In an Orthodox understanding, the Holy Gifts are a fire that will consume us if we approach them inappropriately. It seems to me that using them (or whatever church one is talking about’s version of them) in this way is a form of spiritual violence. It is also violence because it disrespects the freedom of the human person at this most intimate of levels.
I have further thoughts about how this freedom of the human person relates to the freedom of God, and of how such tendencies are related to monism, something that I hope to write more on before long…
November 24, 2013 at 9:14 pm
O.K. Now I see what you mean. I guess I’ve been out of circulation with respect to other churches long enough that I haven’t observed the kind of pressure on individuals that you describe, at least not recently. I agree that what you illustrate with your examples is a kind of spiritual violence. Pressuring people in these ways displays a very troubling understanding of communion, and of human freedom, indeed. I look forward to reading your further thoughts on these matters.
November 25, 2013 at 5:39 pm
In a blog post here Intercommunion | Khanya I give some examples of experiences of intercommunion” that I have had, and the last one, where I and an Orthodox priest were put under strong pressure to receive communion in a Roman Catholic church, which some have labelled “liturgical terrorism”.
November 25, 2013 at 8:49 pm
That’s an interesting post, Steve. This discussion has reminded me of an incident I experienced many years ago which may illustrate the flip side of such liturgical violence. I was a recent college graduate on an evangelical Protestant summer short-term mission project in Chicago (a project I recall with some cringing now, but that’s another story). Some members of the team attended a local Catholic church one Sunday. I guess we felt like being religious tourists. At the time, I had not the slightest personal interest in ever considering converting to a non-Protestant church (I’m Orthodox now, heh), but I had a basic level of respect and desire to behave with decent manners at this Catholic service. One young man in our group was a very pushy, proselytizing type, who seemed to have no problems at all with low self-esteem, if you know what I mean. He decided he was going to take communion.

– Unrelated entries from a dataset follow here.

One subsystem of Model Exported from COBRA Toolbox (emilpaulitz/PCM), a genome-scale metabolic model of an organism or community that the file does not name: 4 reactions and 5 genes.

1. (S)-4-Amino-5-oxopentanoate 4,5-aminomutase, EC 5.4.3.8
   S-4-Amino-5-oxopentanoate -> 5-Aminolevulinate  (chloroplast)
   Genes: ATAre_2_3G44080 or ATAre_2_5G61620

2. porphobilinogen synthase, EC 4.2.1.24
   2 5-Aminolevulinate -> 2 H2O, water + H+, proton + Porphobilinogen  (chloroplast)
   Genes: ATAre_2_1G61870

3. uroporphyrinogen I synthetase d0, EC 2.5.1.61
   H2O, water + 4 Porphobilinogen -> 4 Ammonia + Hydroxymethylbilane  (chloroplast)
   Genes: ATAre_2_5G16970

4. URO-synthase_d0, EC 4.2.1.75
   Hydroxymethylbilane <-> H2O, water + Uroporphyrinogen_III  (chloroplast)
   Genes: ATAre_2_2G25770

Genes: ATAre_2_3G44080, ATAre_2_5G61620, ATAre_2_1G61870, ATAre_2_5G16970, ATAre_2_2G25770

Subsystem: MetaCyc:tetrapyrrole biosynthesis I (from glutamate)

Ignorant as I was generally about Catholicism, one thing I knew was that they practiced closed communion, and that this was a serious matter to them. He knew it, too. I expressed some concern, but this guy was exuberantly confident in his decision, without any hint of doubt. I guess he knew best about inclusion and whose view of communion was correct, huh? So he did it.
I didn’t say much more about it, but his behavior really bothered me, and even then, I thought it was, if not a type of “liturgical terrorism,” at least a type of liturgical sabotage.